▸ YOUR ASSIGNMENT:
Note how many lines in the entries below contain the string "expression", and answer with that number and no other text.

▸ Saved data entries:

Organism: Homo sapiens
Source: Harmonizome dataset LINCS L1000 CMAP CRISPR Knockout Consensus Signatures
Set type: gene perturbation
Association: gene-gene associations by differential expression of gene A following perturbation of gene B
Measurement: gene expression by L1000 assay

Increased expression (250):
IFI27, XIC, CXCL8, PLAT, S100P, IFI6, ISG15, LCN2, IFIT1, AOC1, MX1, IFI44L, GPX2, JAG1, SAT1, CXCL1, ANXA1, OAS2, LGALS3BP, MT1X, RELB, FCGBP, HSPA2, GPM6B, THBS1,
ISG20, HERC6, GPR137B, SLC12A2, IFITM1, PLAU, TNFSF10, GPRC5A, RNF167, TNFAIP3, H2AC6, DNAJB9, RSAD2, CFB, CALB1, H2BC5, CARMIL1, CNTN1, EIF5, MARCKS, IRF9, CDKN1A, ASAP2, MAP1LC3B, RARRES1,
IFI44, IFIT3, TPD52, ALDH1A3, BCL3, SNAI2, PI3, OAS3, PARP12, TUBB2A, SPATS2L, BIK, LAMC2, FXYD3, SMC1A, FABP5, TCN1, BAMBI, AREG, ITGB4, OAT, TRIB2, TKTL1, SLC30A1, PHLDA1,
ROBO1, PRNP, STAT1, MX2, OAS1, NMRK1, TPBG, CD9, IFIH1, FGF1, CCL20, FEZ1, CAST, MMD, HTRA1, EIF2S3, GADD45A, CXCL5, OASL, LAMB1, LITAF, IFIT2, MT2A, ABCG2, AGR2,
SAMD9, CEMIP, MT1HL1, CXCL3, MT1F, MT1H, TAPBP, KRT81, SFRP4, OLFM4, KLHL24, PRAME, CTSK, KLK10, HSD11B2, IL1R1, LAMA3, DHRS9, PTPRD, CNOT4, DNAJC6, EVI2A, RIGI, CTSS, SP100,
MXRA5, PLSCR1, DDX3X, IL6ST, ELF1, MT1G, MAFB, HSPH1, NT5E, XAF1, SERINC5, MSMB, SH3GLB1, RGCC, FABP1, RTP4, TGIF1, PLAUR, LXN, JUNB, AQP3, IFRD1, DDX11, INHBA, BRD2,
TIPARP, TGFA, MMP10, IRF1, BTG1, SRPX, IL1B, RIPK2, ZBTB10, SMAD3, UPP1, DAXX, THBS2, TNFRSF10B, CD74, RTCA, LPAR6, TRIM22, MBNL2, ITGA6, TMPRSS4, ENTPD1, MMP12, MT1E, IER5,
KRT14, KYNU, ARHGEF3, ITM2C, LEFTY1, SLC2A10, PLAAT4, OLFML2A, ZNF706, HEY1, TRIM29, C6orf62, MYO1B, CEACAM6, LHFPL6, PLLP, UBE2L6, F2RL1, CEBPB, AP2B1, DPEP1, RIN2, ZNHIT6, MUC2, S100A11,
SP110, KRT5, MAN1C1, KDM6A, GRB7, IVNS1ABP, PLXNA1, HSPA12A, PTP4A1, MINK1, SATB2, WASL, KRT20, ITCH, ARHGEF2, PSEN1, SLC20A1, BASP1, TSPAN7, BBX, MUC4, RCBTB2, SGK1, SELE, ACP5,
CRISPLD2, PTHLH, BCL2A1, BCAS1, SGCE, NAB1, ABCA1, ATXN1, SNAPC1, KLF4, KLK6, LGALS3, IL1A, CEACAM7, S100B, TSPAN1, ACKR3, MVP, MMP8, TAP1, OPTN, NAT1, CAB39, GCNT3, C3AR1

Decreased expression (248):
RPS4Y1, SSBP2, HOPX, IMPA2, KDM5D, EIF1AY, CHI3L1, MAP7, DNAJA3, TMSB15A, KIF20A, BIRC5, COL4A3, SPINK2, AURKB, NUSAP1, SCGB1D2, GPX3, MBOAT7, GAL, TACC3, SFTPA2, LDOC1, SFTPC, P4HB,
ASF1B, PRC1, TK1, CCNA2, HPGD, LMNB2, RAB25, CYB5A, GSTT1, DLGAP5, C4BPA, GTSE1, REEP1, MB, DHCR7, DDX3Y, MYBL2, CNPY3, POLE2, PAFAH1B3, CLU, PON3, MCM5, PCLAF, SUV39H1,
TOP2A, PPP1R3C, STMN1, FASN, NRGN, OIP5, CDC20, APOA2, ASPM, PDZK1, ACTC1, SFTPD, LIG1, H2AX, KIF18B, CCL19, HMGB2, HSPB8, RAPSN, LMO3, SERPIND1, E2F8, CGA, PSMC3, APOA1,
EEF1A2, AKAP7, MCM2, RBPMS, MYL2, NFATC3, FGG, NMU, NCAPD3, ZBTB20, TTR, ESPL1, CEP55, EPHX3, SFTPB, POLR2E, SLC19A1, CCNB2, TRIM28, AKR7A2, NT5DC2, FOXM1, SLC37A4, ANP32E, NHERF1,
RPS5, SPC25, MRPL12, TMEM45A, COQ8A, OLFM1, MAP3K5, PMF1, TTK, TSPAN13, AMDHD2, KIF11, EHHADH, POLR2L, ABCB4, SNRPA, ORC1, CDS1, PLK1, TTN, TNNT1, LBR, ENO1, LMNB1, SIRT3,
PPL, TCF4, RANBP1, TNNC1, CDCA3, CDK1, TROAP, MTARC1, DSG1, CENPF, P3H2, HPN, CCNF, ILK, FHL1, PRPF31, USP9Y, TNNI2, NEIL3, ACTA1, FOLR1, CD40, SNRPB, CENPE, CENPM,
MYL1, RPL10, PHACTR2, NPY, HPF1, BCL11A, SLC25A6, FOCAD, HSDL2, LIMCH1, CRLF1, PAN2, TPSAB1, NNMT, CIT, FIS1, SNRNP25, ELN, GINS2, SORBS2, POLD1, UBE2C, CDT1, ECHDC3, GAMT,
CXCL9, VPREB3, NSD2, APMAP, APOC3, ACAD8, SHMT1, INSIG1, PIMREG, CST6, MCM10, EXPH5, MRPL23, SOX11, TSEN34, SKIC2, FEN1, LSM4, TUBA3D, GRB14, SCGB2A1, HBB, SLC5A6, CA9, MYBPC1,
KLHL41, AMH, ATP8A1, PAK4, KIF4A, NCAPH, NMT2, DLK1, TLCD3A, POLA2, MAD2L1, IDH2, BSPRY, FARP1, CD52, HACL2, SLN, APOB, WRAP53, KLHDC3, ARFGAP2, TIMELESS, CKM, SLC29A1, AHSG,
NPR3, OAZ1, PSRC1, POLD2, CHAF1A, MYBL1, DEAF1, BAD, USP13, PSIP1, TLE2, ABCA3, PGC, ZNF750, MAOB, ENPP2, RXRA, SLC27A5, FABP7, DHCR24, GLB1L2, TYMS, PACSIN3

Set: EIF4A1
eukaryotic translation initiation factor 4A1.  (NCBI Entrez Gene Database, 1973)
Link: https://ncbi.nlm.nih.gov/gene/1973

▸ OUTPUT BELOW:
4